┌────────

Further reactions
  D-Ribose 5-phosphate => 5-Phospho-alpha-D-ribose 1-diphosphate. ATP + D-Ribose 5-phosphate <=> AMP + 5-Phospho-alpha-D-ribose 1-diphosphate (R01049, EC 2.7.6.1). Catalysed by ribose-phosphate pyrophosphokinase: prs (CORN_1340).
  1-(5'-Phosphoribosyl)-5-amino-4-imidazolecarboxamide <=> 5-Amino-4-imidazolecarboxyamide. 1-(5'-Phosphoribosyl)-5-amino-4-imidazolecarboxamide + Diphosphate <=> 5-Amino-4-imidazolecarboxyamide + 5-Phospho-alpha-D-ribose 1-diphosphate (R04378, EC 2.4.2.7). Catalysed by adenine phosphoribosyltransferase: apt (CORN_0767).
  dAMP <=> dADP. ATP + dAMP <=> ADP + dADP (R01547, EC 2.7.4.3). Catalysed by adenylate kinase: adk.
  dAMP <=> Deoxyadenosine. dAMP + H2O <=> Deoxyadenosine + Orthophosphate (R02088, EC 3.1.3.5). Catalysed by 5'/3'-nucleotidase: umpG.
  AMP <=> Adenine. AMP + Diphosphate <=> Adenine + 5-Phospho-alpha-D-ribose 1-diphosphate (R00190, EC 2.4.2.7). Catalysed by adenine phosphoribosyltransferase: apt.
  Adenosine <=> Adenine. Adenosine + Orthophosphate <=> Adenine + alpha-D-Ribose 1-phosphate (R01561, EC 2.4.2.1). Catalysed by purine-nucleoside/S-methyl-5'-thioadenosine phosphorylase / adenosine deaminase: CORN_1171.
  Xanthine => Xanthosine 5'-phosphate. Xanthosine 5'-phosphate + Diphosphate <=> Xanthine + 5-Phospho-alpha-D-ribose 1-diphosphate (R02142, EC 2.4.2.22). Catalysed by xanthine phosphoribosyltransferase: CORN_0436.
  Xanthosine 5'-phosphate => Xanthosine. Xanthosine 5'-phosphate + H2O <=> Xanthosine + Orthophosphate (R02719, EC 3.1.3.5). Catalysed by 5'/3'-nucleotidase: umpG.
  Urea => HCO3- + Ammonia. Urea + 2 H2O <=> HCO3- + 2 Ammonia (R13420, EC 3.5.1.5). Catalysed by urease subunit alpha: ureB (CORN_0006); urease subunit gamma/beta: ureA (CORN_0005).
  ADP => P1,P4-Bis(5'-adenosyl)tetraphosphate. ADP + ATP <=> Orthophosphate + P1,P4-Bis(5'-adenosyl)tetraphosphate (R00126, EC 2.7.7.53). Catalysed by ATP adenylyltransferase: CORN_0990.
  3',5'-Cyclic AMP => AMP. 3',5'-Cyclic AMP + H2O <=> AMP (R00191, EC 3.1.4.17). Catalysed by 3',5'-cyclic-nucleotide phosphodiesterase: CORN_1004.
  ATP => dATP. ATP + Formate <=> dATP + CO2 + H2O (R11634, EC 1.1.98.6). Catalysed by ribonucleoside-triphosphate reductase (formate): nrdD (CORN_0051).
  Guanine => GMP. GMP + Diphosphate <=> Guanine + 5-Phospho-alpha-D-ribose 1-diphosphate (R01229, EC 2.4.2.22). Catalysed by xanthine phosphoribosyltransferase: CORN_0436.
  dGTP => dGMP. dGTP + H2O <=> dGMP + Diphosphate (R01855, EC 3.6.1.-). Catalysed by XTP/dITP diphosphohydrolase: CORN_1349.
  dGMP <=> Deoxyguanosine. dGMP + H2O <=> Deoxyguanosine + Orthophosphate (R01968, EC 3.1.3.5). Catalysed by 5'/3'-nucleotidase: umpG.
  dGMP <=> dGDP. ATP + dGMP <=> ADP + dGDP (R02090, EC 2.7.4.8). Catalysed by guanylate kinase: gmk.
  N6-Succino-2-amino-2'-deoxyadenylate => dZMP. N6-Succino-2-amino-2'-deoxyadenylate <=> dZMP + Fumarate (R12851, EC 4.3.2.2). Catalysed by adenylosuccinate lyase: purB.
  dZMP => dZDP. dZMP + ATP <=> dZDP + ADP (R12852, EC 2.7.4.8). Catalysed by guanylate kinase: gmk.
  dZDP => dZTP. dZDP + ATP <=> dZTP + ADP (R12853, EC 2.7.4.6). Catalysed by nucleoside-diphosphate kinase: ndk.
  GTP => Guanosine 3'-diphosphate 5'-triphosphate. ATP + GTP <=> AMP + Guanosine 3'-diphosphate 5'-triphosphate (R00429, EC 2.7.6.5). Catalysed by GTP diphosphokinase / guanosine-3',5'-bis(diphosphate) 3'-diphosphatase: spoT (CORN_0697).
  Guanosine 3'-diphosphate 5'-triphosphate <=> Guanosine 3',5'-bis(diphosphate). Guanosine 3'-diphosphate 5'-triphosphate + H2O <=> Guanosine 3',5'-bis(diphosphate) + Orthophosphate (R03409, EC 3.6.1.11, 3.6.1.40). Catalysed by exopolyphosphatase / guanosine-5'-triphosphate,3'-diphosphate pyrophosphatase: gppA (CORN_0178), CORN_0995.
  Guanosine 3',5'-bis(diphosphate) <=> GDP. Guanosine 3',5'-bis(diphosphate) + H2O <=> GDP + Diphosphate (R00336, EC 3.1.7.2). Catalysed by GTP diphosphokinase / guanosine-3',5'-bis(diphosphate) 3'-diphosphatase: spoT.
  3',5'-Cyclic GMP => GMP. 3',5'-Cyclic GMP + H2O <=> GMP (R01234, EC 3.1.4.17). Catalysed by 3',5'-cyclic-nucleotide phosphodiesterase: CORN_1004.
  GTP => dGTP. GTP + Formate <=> dGTP + CO2 + H2O (R11633, EC 1.1.98.6). Catalysed by ribonucleoside-triphosphate reductase (formate): nrdD.
  IDP <=> ITP. ATP + IDP <=> ADP + ITP (R00722, EC 2.7.4.6). Catalysed by nucleoside-diphosphate kinase: ndk.
  ITP => IMP. ITP + H2O <=> IMP + Diphosphate (R00720, EC 3.6.1.66). Catalysed by XTP/dITP diphosphohydrolase: CORN_1349.
  alpha-D-Ribose 1-phosphate <=> D-Ribose 5-phosphate (R01057, EC 5.4.2.2). Catalysed by phosphomannomutase / phosphoglucomutase: CORN_0265.
  XTP => Xanthosine 5'-phosphate. XTP + H2O <=> Xanthosine 5'-phosphate + Diphosphate (R02720, EC 3.6.1.66). Catalysed by XTP/dITP diphosphohydrolase: CORN_1349.
  dIDP <=> dITP. ATP + dIDP <=> ADP + dITP (R03530, EC 2.7.4.6). Catalysed by nucleoside-diphosphate kinase: ndk.
  dITP => 2'-Deoxyinosine 5'-phosphate. dITP + H2O <=> 2'-Deoxyinosine 5'-phosphate + Diphosphate (R03531, EC 3.6.1.66). Catalysed by XTP/dITP diphosphohydrolase: CORN_1349.
  3'-AMP => Adenosine. 3'-AMP + H2O <=> Adenosine + Orthophosphate (R01562, EC 3.1.3.6). Catalysed by 5'/3'-nucleotidase: umpG.
  Guanosine 3'-phosphate => Guanosine. Guanosine 3'-phosphate + H2O <=> Guanosine + Orthophosphate (R02148, EC 3.1.3.6). Catalysed by 5'/3'-nucleotidase: umpG.
  Sulfate => Adenylyl sulfate. ATP + Sulfate <=> Diphosphate + Adenylyl sulfate (R00529, EC 2.7.7.4). Catalysed by sulfate adenylyltransferase: sat (CORN_0247).
  Adenylyl sulfate => P1,P4-Bis(5'-adenosyl)tetraphosphate. Adenylyl sulfate + ATP <=> Sulfate + P1,P4-Bis(5'-adenosyl)tetraphosphate (R01618, EC 2.7.7.53). Catalysed by ATP adenylyltransferase: CORN_0990.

└────────

Take the lines from the first line of the records through the line holding "Adenosine <=> Adenine.", both included, and please reproduce them exactly with nothing added.

> [Solution for this exercise]:
Further reactions
  D-Ribose 5-phosphate => 5-Phospho-alpha-D-ribose 1-diphosphate. ATP + D-Ribose 5-phosphate <=> AMP + 5-Phospho-alpha-D-ribose 1-diphosphate (R01049, EC 2.7.6.1). Catalysed by ribose-phosphate pyrophosphokinase: prs (CORN_1340).
  1-(5'-Phosphoribosyl)-5-amino-4-imidazolecarboxamide <=> 5-Amino-4-imidazolecarboxyamide. 1-(5'-Phosphoribosyl)-5-amino-4-imidazolecarboxamide + Diphosphate <=> 5-Amino-4-imidazolecarboxyamide + 5-Phospho-alpha-D-ribose 1-diphosphate (R04378, EC 2.4.2.7). Catalysed by adenine phosphoribosyltransferase: apt (CORN_0767).
  dAMP <=> dADP. ATP + dAMP <=> ADP + dADP (R01547, EC 2.7.4.3). Catalysed by adenylate kinase: adk.
  dAMP <=> Deoxyadenosine. dAMP + H2O <=> Deoxyadenosine + Orthophosphate (R02088, EC 3.1.3.5). Catalysed by 5'/3'-nucleotidase: umpG.
  AMP <=> Adenine. AMP + Diphosphate <=> Adenine + 5-Phospho-alpha-D-ribose 1-diphosphate (R00190, EC 2.4.2.7). Catalysed by adenine phosphoribosyltransferase: apt.
  Adenosine <=> Adenine. Adenosine + Orthophosphate <=> Adenine + alpha-D-Ribose 1-phosphate (R01561, EC 2.4.2.1). Catalysed by purine-nucleoside/S-methyl-5'-thioadenosine phosphorylase / adenosine deaminase: CORN_1171.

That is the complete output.